__Exercise details__: Can you output the records below exactly as they are written?

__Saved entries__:
——————

Pentose phosphate pathway (Pentose phosphate cycle) (module M00004, complete in this genome)
1) beta-D-Glucose 6-phosphate <=> D-Glucono-1,5-lactone 6-phosphate. beta-D-Glucose 6-phosphate + NADP+ <=> D-Glucono-1,5-lactone 6-phosphate + NADPH + H+ (R02736, EC 1.1.1.363, 1.1.1.49). Catalysed by glucose-6-phosphate 1-dehydrogenase: zwf (CULC809_01202). Alternatively: beta-D-Glucose 6-phosphate + NAD+ <=> D-Glucono-1,5-lactone 6-phosphate + NADH + H+ (R10907, EC 1.1.1.363). Catalysed by glucose-6-phosphate 1-dehydrogenase: zwf.
2) D-Glucono-1,5-lactone 6-phosphate <=> 6-Phospho-D-gluconate. D-Glucono-1,5-lactone 6-phosphate + H2O <=> 6-Phospho-D-gluconate (R02035, EC 3.1.1.31). Catalysed by 6-phosphogluconolactonase: devB (CULC809_01204).
3) 6-Phospho-D-gluconate <=> D-Ribulose 5-phosphate. 6-Phospho-D-gluconate + NADP+ <=> D-Ribulose 5-phosphate + CO2 + NADPH + H+ (R01528, EC 1.1.1.44). Catalysed by 6-phosphogluconate dehydrogenase: gnd (CULC809_01059). Alternatively: 6-Phospho-D-gluconate + NAD+ <=> D-Ribulose 5-phosphate + CO2 + NADH + H+ (R10221, EC 1.1.1.343). Catalysed by 6-phosphogluconate dehydrogenase: gnd.
4) D-Ribulose 5-phosphate <=> D-Xylulose 5-phosphate (R01529, EC 5.1.3.1). Catalysed by ribulose-phosphate 3-epimerase: rpe (CULC809_01219).
5) From the product of step 3: D-Ribulose 5-phosphate <=> D-Ribose 5-phosphate. D-Ribose 5-phosphate <=> D-Ribulose 5-phosphate (R01056, EC 5.3.1.6). Catalysed by ribose 5-phosphate isomerase B: rpi (CULC809_01685).
6) D-Ribose 5-phosphate + D-Xylulose 5-phosphate <=> Sedoheptulose 7-phosphate + D-Glyceraldehyde 3-phosphate. Sedoheptulose 7-phosphate + D-Glyceraldehyde 3-phosphate <=> D-Ribose 5-phosphate + D-Xylulose 5-phosphate (R01641, EC 2.2.1.1). Catalysed by transketolase: tkt (CULC809_01200).
7) Sedoheptulose 7-phosphate + D-Glyceraldehyde 3-phosphate <=> D-Erythrose 4-phosphate + D-Fructose 6-phosphate (R08575, EC 2.2.1.2). Catalysed by transaldolase: tal (CULC809_01201).
8) D-Erythrose 4-phosphate + D-Xylulose 5-phosphate <=> D-Fructose 6-phosphate + D-Glyceraldehyde 3-phosphate. D-Fructose 6-phosphate + D-Glyceraldehyde 3-phosphate <=> D-Erythrose 4-phosphate + D-Xylulose 5-phosphate (R01067, EC 2.2.1.1). Catalysed by transketolase: tkt.
9) D-Fructose 6-phosphate <=> alpha-D-Glucose 6-phosphate. alpha-D-Glucose 6-phosphate <=> D-Fructose 6-phosphate (R13199, EC 5.3.1.9). Catalysed by glucose-6-phosphate isomerase: pgi (CULC809_00682).
10) alpha-D-Glucose 6-phosphate <=> beta-D-Glucose 6-phosphate (R02739, EC 5.1.3.15, 5.3.1.9). Catalysed by glucose-6-phosphate 1-epimerase: CULC809_02160; glucose-6-phosphate isomerase: pgi.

——————

__Answer__:
Pentose phosphate pathway (Pentose phosphate cycle) (module M00004, complete in this genome)
1) beta-D-Glucose 6-phosphate <=> D-Glucono-1,5-lactone 6-phosphate. beta-D-Glucose 6-phosphate + NADP+ <=> D-Glucono-1,5-lactone 6-phosphate + NADPH + H+ (R02736, EC 1.1.1.363, 1.1.1.49). Catalysed by glucose-6-phosphate 1-dehydrogenase: zwf (CULC809_01202). Alternatively: beta-D-Glucose 6-phosphate + NAD+ <=> D-Glucono-1,5-lactone 6-phosphate + NADH + H+ (R10907, EC 1.1.1.363). Catalysed by glucose-6-phosphate 1-dehydrogenase: zwf.
2) D-Glucono-1,5-lactone 6-phosphate <=> 6-Phospho-D-gluconate. D-Glucono-1,5-lactone 6-phosphate + H2O <=> 6-Phospho-D-gluconate (R02035, EC 3.1.1.31). Catalysed by 6-phosphogluconolactonase: devB (CULC809_01204).
3) 6-Phospho-D-gluconate <=> D-Ribulose 5-phosphate. 6-Phospho-D-gluconate + NADP+ <=> D-Ribulose 5-phosphate + CO2 + NADPH + H+ (R01528, EC 1.1.1.44). Catalysed by 6-phosphogluconate dehydrogenase: gnd (CULC809_01059). Alternatively: 6-Phospho-D-gluconate + NAD+ <=> D-Ribulose 5-phosphate + CO2 + NADH + H+ (R10221, EC 1.1.1.343). Catalysed by 6-phosphogluconate dehydrogenase: gnd.
4) D-Ribulose 5-phosphate <=> D-Xylulose 5-phosphate (R01529, EC 5.1.3.1). Catalysed by ribulose-phosphate 3-epimerase: rpe (CULC809_01219).
5) From the product of step 3: D-Ribulose 5-phosphate <=> D-Ribose 5-phosphate. D-Ribose 5-phosphate <=> D-Ribulose 5-phosphate (R01056, EC 5.3.1.6). Catalysed by ribose 5-phosphate isomerase B: rpi (CULC809_01685).
6) D-Ribose 5-phosphate + D-Xylulose 5-phosphate <=> Sedoheptulose 7-phosphate + D-Glyceraldehyde 3-phosphate. Sedoheptulose 7-phosphate + D-Glyceraldehyde 3-phosphate <=> D-Ribose 5-phosphate + D-Xylulose 5-phosphate (R01641, EC 2.2.1.1). Catalysed by transketolase: tkt (CULC809_01200).
7) Sedoheptulose 7-phosphate + D-Glyceraldehyde 3-phosphate <=> D-Erythrose 4-phosphate + D-Fructose 6-phosphate (R08575, EC 2.2.1.2). Catalysed by transaldolase: tal (CULC809_01201).
8) D-Erythrose 4-phosphate + D-Xylulose 5-phosphate <=> D-Fructose 6-phosphate + D-Glyceraldehyde 3-phosphate. D-Fructose 6-phosphate + D-Glyceraldehyde 3-phosphate <=> D-Erythrose 4-phosphate + D-Xylulose 5-phosphate (R01067, EC 2.2.1.1). Catalysed by transketolase: tkt.
9) D-Fructose 6-phosphate <=> alpha-D-Glucose 6-phosphate. alpha-D-Glucose 6-phosphate <=> D-Fructose 6-phosphate (R13199, EC 5.3.1.9). Catalysed by glucose-6-phosphate isomerase: pgi (CULC809_00682).
10) alpha-D-Glucose 6-phosphate <=> beta-D-Glucose 6-phosphate (R02739, EC 5.1.3.15, 5.3.1.9). Catalysed by glucose-6-phosphate 1-epimerase: CULC809_02160; glucose-6-phosphate isomerase: pgi.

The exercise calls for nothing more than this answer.